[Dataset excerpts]
# Congenital erythrocytosis

Organism: Homo sapiens
Source: Human Protein Atlas

Genes (6):
- BPGM (bisphosphoglycerate mutase)
- EGLN1 (egl-9 family hypoxia inducible factor 1)
- EPAS1 (endothelial PAS domain protein 1)
- EPO (erythropoietin)
- EPOR (erythropoietin receptor)
- VHL (von Hippel-Lindau tumor suppressor)
# Nucleases (hydrolytic mechanism) (NASE)

Organism: Drosophila melanogaster
Source: FlyBase gene groups

Dna nucleases (DNASE) (46):
- CG12917 (uncharacterized protein)
- CG14062 (uncharacterized protein)
- CG14118 (uncharacterized protein)
- CG14120 (uncharacterized protein)
- CG3165 (uncharacterized protein)
- CG33346 (uncharacterized protein)
- CG3358 (uncharacterized protein)
- CG3819 (uncharacterized protein)
- CG42391 (uncharacterized protein)
- CG43345 (uncharacterized protein)
- CG6171 (uncharacterized protein)
- CG6839 (uncharacterized protein)
- CG7139 (uncharacterized protein)
- CG8679 (uncharacterized protein)
- Dcr-1 (Dicer-1)
- Dcr-2 (Dicer-2)
- Dna2 (DNA replication helicase/nuclease 2)
- DNaseII (Deoxyribonuclease II)
- Drep4 (DNA fragmentation factor-related protein 4)
- EndoG (Endonuclease G)
- Fen1 (Flap endonuclease 1)
- Gen (XPG-like endonuclease)
- hdm (hold'em)
- mei-9 (meiotic 9)
- mre11 (meiotic recombination 11)
- mus201 (mutagen-sensitive 201)
- mus81 (mus81)
- Pld3 (Phospholipase D family member 3)
- PolA1 (DNA polymerase alpha subunit 1)
- PolD1 (DNA polymerase delta subunit 1)
- PolE1 (DNA polymerase epsilon subunit 1)
- PolG1 (DNA polymerase gamma subunit 1)
- Rad9 (Rad9)
- RpLP0 (Ribosomal protein LP0)
- Rrp1 (Recombination repair protein 1)
- Sid (Stress induced DNase)
- slx1 (nuclease slx1)
- Snm1 (Snm1)
- Snp (Snipper)
- Tengl1 (Testis EndoG-Like 1)
- Tengl2 (Testis EndoG-Like 2)
- Tengl3 (Testis EndoG-Like 3)
- Tengl4 (Testis EndoG-Like 4)
- tos (tosca)
- Ude (Uracil-DNA degrading factor)
- WRNexo (WRN exonuclease)

Rna nucleases (RNASE) (68):
- AGO1 (Argonaute-1)
- AGO2 (Argonaute 2)
- AGO3 (Argonaute 3)
- aub (aubergine)
- CG10214 (uncharacterized protein)
- CG11269 (uncharacterized protein)
- CG11980 (uncharacterized protein)
- CG12375 (uncharacterized protein)
- CG12917 (uncharacterized protein)
- CG13690 (uncharacterized protein)
- CG14062 (uncharacterized protein)
- CG14118 (uncharacterized protein)
- CG14120 (uncharacterized protein)
- CG16790 (uncharacterized protein)
- CG2145 (uncharacterized protein)
- CG2972 (uncharacterized protein)
- CG31759 (uncharacterized protein)
- CG32075 (uncharacterized protein)
- CG33346 (uncharacterized protein)
- CG3819 (uncharacterized protein)
- CG42360 (uncharacterized protein)
- CG6839 (uncharacterized protein)
- CG9117 (uncharacterized protein)
- Clp (Clipper)
- Cpsf73 (Cleavage and polyadenylation specificity factor 73)
- cu (curled)
- Dcr-1 (Dicer-1)
- Dcr-2 (Dicer-2)
- Dis3 (Dis3)
- Dis3l2 (Dis3 like 3'-5' exoribonuclease 2)
- drosha (drosha)
- EndoG (Endonuclease G)
- EndoU (Endoribonuclease U-specific)
- Exd2 (Exonuclease 3'-5' domain-containing 2)
- Fen1 (Flap endonuclease 1)
- IntS11 (Integrator 11)
- Ire1 (Inositol-requiring enzyme-1)
- ldbr (lariat debranching enzyme)
- mldr (mulder)
- Nbr (Nibbler)
- PAN2 (Poly(A)-binding protein-dependent poly(A) ribonuclease 2)
- pcm (pacman)
- piwi (P-element induced wimpy testis)
- PNPase (Polynucleotide phosphorylase)
- PolrMT (RNA polymerase mitochondrial)
- Pop2 (Pop2)
- Rai1 (Rat1 Interacting Protein 1)
- Rat1 (Rat1 5'-3' exoribonuclease)
- Regnase-1 (Regnase 1)
- Rexo5 (RNA exonuclease 5)
- RNASEK (Ribonuclease kappa)
- RNaseMRP:RNA (Ribonuclease MRP RNA)
- RNaseP:RNA (Ribonuclease P RNA)
- RNaseZ (Ribonuclease Z)
- rnh1 (ribonuclease H1)
- Rrp6 (Rrp6)
- Rtc1 (Rtc1)
- Sid (Stress induced DNase)
- Smg6 (Smg6)
- Snp (Snipper)
- Swt1 (Swt1 RNA endoribonuclease)
- Tengl1 (Testis EndoG-Like 1)
- Tengl2 (Testis EndoG-Like 2)
- Tengl3 (Testis EndoG-Like 3)
- Tengl4 (Testis EndoG-Like 4)
- Trax (Translin associated factor X)
- twin (twin)
- zuc (zucchini)

Unclassified nucleases (NASE-U) (7):
CG12877, CG6833, Tudor-SN, prage, CG18809, egl, Ddx1

Identifier: FBgg0001544
Parent terms: subgroup of Ester bond hydrolases (EBH)
Child terms with annotated genes: Dna nucleases (DNASE) (46); Rna nucleases (RNASE) (68); Unclassified nucleases (NASE-U) (7)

WHAT YOU ARE ASKED TO DO: Retrieve each line of the data in which the word "enzyme" can be found.

SOLUTION:
- Ire1 (Inositol-requiring enzyme-1)
- ldbr (lariat debranching enzyme)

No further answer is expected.